La Nation Bénin...
Tout accord entre entreprises,
toute décision d’association d’entreprises ou toute pratique concertée ayant
pour objet ou pour effet de restreindre ou de fausser le jeu de la concurrence
est interdite. C’est une disposition légale de la République du Bénin, en
conformité avec les règles communautaires régionales.
La loi n° 2025-02 du 05 février 2025 portant organisation de la concurrence en République du Bénin dispose en son article 97 : « Toute entreprise qui se livre à une pratique anticoncurrentielle, à un abus de position dominante ou à une opération de concentration est punie d’une amende de cinq cent mille (500 000) à cent millions (100 000 000) de francs CFA ».

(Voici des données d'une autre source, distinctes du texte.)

One subsystem of S18_minglc_871_04-11-2021 (andreas-wagner-uzh/community-assembly-2022), a genome-scale metabolic model of an organism or community that the file does not name: 4 reactions.
The model file names no subsystems; reactions are grouped by the subsystem or pathway that their identifiers have in BiGG, VMH, KEGG or MetaCyc.

reaction | equation | compartment | EC | gene rule | PMID
Lactaldehyde:NAD+ 1-oxidoreductase | NADH + H+ + mthgxl => NAD + Lactaldehyde | cytosol | - | - | -
3-Oxopropanoate:NADP+ oxidoreductase (decarboxylating, | NADP + CoA + 3-Oxopropanoate <=> NADPH + H+ + Malonyl-CoA | cytosol | - | - | -
Malonyl-CoA:pyruvate carboxyltransferase | Pyruvate + Malonyl-CoA <=> Acetyl-CoA + Oxaloacetate | cytosol | - | - | -
(S)-2-Methyl-3-oxopropanoyl-CoA:pyruvate carboxyltransferase | Pyruvate + mmcoa-S <=> Oxaloacetate + Propionyl-CoA | cytosol | - | - | -

Subsystem: Propanoate metabolism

Au sens de la loi, l’entente
anticoncurrentielle désigne tout accord entre entreprises visant à fixer,
directement ou indirectement, le prix d’un produit de consommation ou d’un
service. Elle recouvre également les pratiques visant à faire obstacle à la fixation
des prix par le libre jeu du marché, en favorisant artificiellement leur hausse
ou leur baisse, et à limiter l’accès au marché ou le libre exercice de la
concurrence par d’autres entreprises. Sont également visés les accords entre
entreprises de production ou de distribution portant sur une protection
territoriale absolue, ainsi que toute discrimination entre partenaires
commerciaux par l’application de conditions inégales pour des prestations
équivalentes.
Une exigence communautaire
Le Bénin n’est pas le seul pays d’Afrique de l’Ouest à prohiber l’entente anticoncurrentielle. Cette interdiction découle des engagements pris au sein de l’Union économique et monétaire ouest-africaine (Uemoa) et de la Communauté économique des Etats de l’Afrique de l’Ouest (Cedeao).
Ces organisations stipulent que les prix des produits de consommation doivent être fixés par le jeu naturel de l’offre et de la demande, à l’exception des produits dits de première nécessité ou réglementés par l’Etat.
Ce principe est repris dans la loi n° 2025-02 en son article 5 qui précise : « Toutefois, pour les biens et services dont l’utilité peut avoir un impact social reconnu ou pour lesquels la concurrence par les prix est limitée en raison, soit du caractère stratégique des biens ou services concernés, soit d’une situation de monopole, soit de difficultés durables d’approvisionnement, les prix peuvent être réglementés ou fixés par décret pris en Conseil des ministres, après avis conforme de l’Autorité nationale de la concurrence ».
Ainsi, la régulation de la
concurrence et la protection des consommateurs reposent sur la combinaison des
cadres communautaires régionaux et des lois nationales de chaque pays.